Each line from the one that contains "- TBX18 (T-box transcription factor 18)" to the end of the entries must be copied word for word, and only those lines.

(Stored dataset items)

▶

# PMC10280803-1415-4757-GMB-46-2-e20220358-s2.pdf-117-ENSG00000185238 PRMT3

Organism: Homo sapiens
Source: Enrichr library Rummagene transcription factors
Set type: gene sets mined from supplementary tables of open-access papers
Resource: https://rummagene.com/

Genes (29):
- ANAPC13 (anaphase promoting complex subunit 13)
- BANP (BTG3 associated nuclear protein)
- CCDC137 (coiled-coil domain containing 137)
- CDK5RAP1 (CDK5RAP1 mitochondrial tRNA methylthiotransferase)
- CHST2 (carbohydrate sulfotransferase 2)
- COMMD5 (COMM domain containing 5)
- DIAPH3 (diaphanous related formin 3)
- DNAAF5 (dynein axonemal assembly factor 5)
- DUSP6 (dual specificity phosphatase 6)
- EGFR (epidermal growth factor receptor)
- EN2 (engrailed homeobox 2)
- FANCG (FA complementation group G)
- HACD2 (3-hydroxyacyl-CoA dehydratase 2)
- LAMB1 (laminin subunit beta 1)
- MKI67 (marker of proliferation Ki-67)
- MRM2 (mitochondrial rRNA methyltransferase 2)
- MTG2 (mitochondrial ribosome associated GTPase 2)
- NDUFS6 (NADH:ubiquinone oxidoreductase subunit S6)
- NUDT15 (nudix hydrolase 15)
- PRMT3 (protein arginine methyltransferase 3)
- PSMA3 (proteasome 20S subunit alpha 3)
- RHEB (Ras homolog, mTORC1 binding)
- RIMKLB (ribosomal modification protein rimK like family member B)
- RNMT (RNA guanine-7 methyltransferase)
- SNIP1 (Smad nuclear interacting protein 1)
- SORCS2 (sortilin related VPS10 domain containing receptor 2)
- TBX18 (T-box transcription factor 18)
- TTI1 (TELO2 interacting protein 1)
- ZPLD1 (zona pellucida like domain containing 1)

Study: PMC10280803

◀

Result of the exercise:
- TBX18 (T-box transcription factor 18)
- TTI1 (TELO2 interacting protein 1)
- ZPLD1 (zona pellucida like domain containing 1)

Study: PMC10280803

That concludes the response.